Paul Graham - «Billionaires Build»: some citations

paulgraham.com/ace.html

What YC looks for, above all, is founders who understand some group of users and can make what they want.

A big company can to some extent force unsuitable products on unwilling customers, but a startup doesn't have the power to do that.

In a market economy, it's hard to make something people want that they don't already have.

If it were certain that the need existed and that you could satisfy it, that certainty would be reflected in large and rapidly growing revenues, and you wouldn't be seeking seed funding.

The YC partners have to guess both whether you've discovered a real need, and whether you'll be able to satisfy it.

The first thing the partners will try to figure out, usually, is whether what you're making will ever be something a lot of people want.
It doesn't have to be something a lot of people want now.
The product and the market will both evolve, and will influence each other's evolution.
But in the end there has to be something with a huge market.
That's what the partners will be trying to figure out: is there a path to a huge market?

Sometimes it's obvious there will be a huge market.
If Boom manages to ship an airliner at all, international airlines will have to buy it.

But usually it's not obvious. Usually the path to a huge market is by growing a small market.

The ideal combination is the group of founders who are "living in the future" in the sense of being at the leading edge of some kind of change, and who are building something they themselves want.

The crucial feature of the initial market is that it exist.
There have to be some people who want what you're building right now, and want it so urgently that they're willing to use it, bugs and all, even though you're a small company they've never heard of.

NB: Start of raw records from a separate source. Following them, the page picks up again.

Relations of Homo sapiens CALB1 in Comparative Toxicogenomics Database, through Pathway Commons
This database curates links between chemicals and genes. Its gene-to-gene pairs are inferred by rule, often only because both genes are linked to the same chemical, so the cited papers may not show a direct effect.

CALB1 has its expression controlled by NOG [PMID 27188386].
CALB1 is affected by 2,3,7,8-tetrachlorodibenzodioxine [PMID 11007951, 17337447, 21354282]; CGP 52608 [PMID 28238834]; N(alpha)-methyl-L-tryptophan [PMID 31054353]; acrylamide [PMID 32763439]; aflatoxin B1 [PMID 27153756]; all-trans-retinoic acid [PMID 21934132]; belinostat [PMID 26272509]; benzo[a]pyrene [PMID 27901495]; cadmium sulfate [PMID 21783983]; calcitriol [PMID 15883024, 15922086, 16857747]; cisplatin [PMID 23287709, 29051111, 35403300]; copper(II) sulfate [PMID 19549813]; cycloheximide [PMID 11007951]; diethanolamine [PMID 35812078]; dorsomorphin [PMID 27188386]; entinostat [PMID 26272509, 27188386]; ivermectin [PMID 32959892]; mercury dibromide [PMID 26272509, 27188386]; p-chloromercuribenzoic acid [PMID 26272509]; paracetamol [PMID 26690555]; phenylmercury acetate [PMID 26272509, 27188386]; quercetin [PMID 19207037]; sodium arsenite [PMID 34032870]; thalidomide [PMID 24154490]; trichostatin A [PMID 24935251].
CALB1 is affected by valproic acid [PMID 24383497, 24935251, 25979313, 26272509, 28001369]; vandetanib [PMID 16052530]; vorinostat [PMID 27188386].
CALB1 is in a complex with RORA.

So this is one thing the YC partners will almost certainly dig into during your interview.
Who are your first users going to be, and how do you know they want this?
If I had to decide whether to fund startups based on a single question, it would be "How do you know people want this?"

The most convincing answer is "Because we and our friends want it."
It's even better when this is followed by the news that you've already built a prototype, and even though it's very crude, your friends are using it, and it's spreading by word of mouth.

The best thing you can do in a YC interview is to teach the partners about your users.

Competitors are rarely what kills startups.

The partners don't expect your idea to be perfect. This is seed investing. At this stage, all they can expect are promising hypotheses.

If the partners are sufficiently convinced that there's a path to a big market, the next question is whether you'll be able to find it.
That in turn depends on three things: the general qualities of the founders, their specific expertise in this domain, and the relationship between them.

What keeps them working is the same thing that keeps anyone else working when they could stop if they wanted to: that there's nothing else they'd rather do.
That, not exploiting people, is the defining quality of people who become billionaires from starting companies.

People's motives for starting startups are usually mixed.
They're usually doing it from some combination of the desire to make money, the desire to seem cool, genuine interest in the problem, and unwillingness to work for someone else.
The last two are more powerful motivators than the first two.

The founders who are doing it for the money will take the first sufficiently large acquisition offer, and the ones who are doing it to seem cool will rapidly discover that there are much less painful ways of seeming cool.

This exploitative type of founder is not going to succeed on a large scale, and in fact probably won't even succeed on a small one, because they're always going to be taking shortcuts.

The most reliable way to become a billionaire is to start a company that grows fast, and the way to grow fast is to make what users want.